ISLAMABAD: Pakistan has made its largest-ever showing at Gulfood, the world’s leading food and beverage trade exhibition, with a total of 142 Pakistani companies participating in the 2026 edition, according to a statement from the Ministry of Information released on Monday.

The record participation reflects Islamabad’s broader push to boost food exports, diversify overseas markets and strengthen Pakistan’s integration into global food value chains at a time when the country is seeking export-led growth to stabilize its economy.

Gulfood’s 31st edition, being held in Dubai, brings together more than 8,500 exhibitors from 195 countries, showcasing over 1.5 million food and beverage products across 12 sectors, making it one of the most influential platforms for global agri-food trade.

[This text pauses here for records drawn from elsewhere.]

MapMan bin: Secondary metabolism > terpenoids > mevalonate pathway
Species: Arabidopsis thaliana
Database: MapMan bin assignment (PLAZA 5.0)
Identifier: 9.1.1
Parent terms: is a Secondary metabolism > terpenoids
Child terms with annotated genes: Secondary metabolism > terpenoids > mevalonate pathway > acetyl-CoA C-acyltransferase (2); Secondary metabolism > terpenoids > mevalonate pathway > 3-hydroxy-3-methylglutaryl-CoA synthase (1); Secondary metabolism > terpenoids > mevalonate pathway > 3-hydroxy-3-methylglutaryl-CoA reductase (2); Secondary metabolism > terpenoids > mevalonate pathway > mevalonate kinase (1); Secondary metabolism > terpenoids > mevalonate pathway > phosphomevalonate kinase (1); Secondary metabolism > terpenoids > mevalonate pathway > mevalonate diphosphate decarboxylase (2); Secondary metabolism > terpenoids > mevalonate pathway > isopentenyl diphosphate isomerase (2)

Secondary metabolism > terpenoids > mevalonate pathway > acetyl-CoA C-acyltransferase (2):
ACAT2, AACT1

Secondary metabolism > terpenoids > mevalonate pathway > 3-hydroxy-3-methylglutaryl-CoA synthase (1):
HMGS

Secondary metabolism > terpenoids > mevalonate pathway > 3-hydroxy-3-methylglutaryl-CoA reductase (2):
HMG2, HMG1

Secondary metabolism > terpenoids > mevalonate pathway > mevalonate kinase (1):
- MK (mevalonate kinase)

Secondary metabolism > terpenoids > mevalonate pathway > phosphomevalonate kinase (1):
AT1G31910

Secondary metabolism > terpenoids > mevalonate pathway > mevalonate diphosphate decarboxylase (2):
AT3G54250, MVD1

Secondary metabolism > terpenoids > mevalonate pathway > isopentenyl diphosphate isomerase (2):
- IPP1 (isopentenyl diphosphate isomerase 1)
- IPP2 (isopentenyl pyrophosphate:dimethylallyl pyrophosphate isomerase 2)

Of the 142 Pakistani firms, 67 companies are participating under the Trade Development Authority of Pakistan (TDAP), while 75 companies are taking part independently, across four specialized pavilions covering rice, pulses and grains, world food, beverages, and meat and poultry. Notably, 30 rice exporters are participating under TDAP, underlining Pakistan’s position as one of the world’s leading rice suppliers.

“Pakistan’s largest-ever participation at Gulfood is a strong reflection of our commitment to economic diplomacy and export-led growth,” Pakistan’s Consul General in Dubai said, according to the statement.

Officials from TDAP and the Pakistan mission in Dubai visited the pavilion on the opening day on Sunday, meeting exhibitors and overseeing branding, pavilion layout and business-to-business engagements. Pakistani companies expressed satisfaction with logistical arrangements and official facilitation, the statement said.

International and regional buyers showed “strong interest” in Pakistani products including rice, cereals, dairy items, spices, processed foods, bakery products, meat, salt, juices and beverages, signalling promising export prospects, according to TDAP.

Pakistan has been increasingly using global trade exhibitions to promote value-added food exports, particularly to Gulf and Middle Eastern markets, which remain among the country’s largest destinations for rice, meat and processed food products.

In addition to exhibition activities, TDAP’s Director General for Agro Division represented Pakistan at the Gulfood Future Food 500 Summit, where he highlighted government initiatives aimed at attracting investment into agriculture and food processing, and underscored Pakistan’s role in global food security, including its supply of rice to more than 100 countries worldwide, the statement said.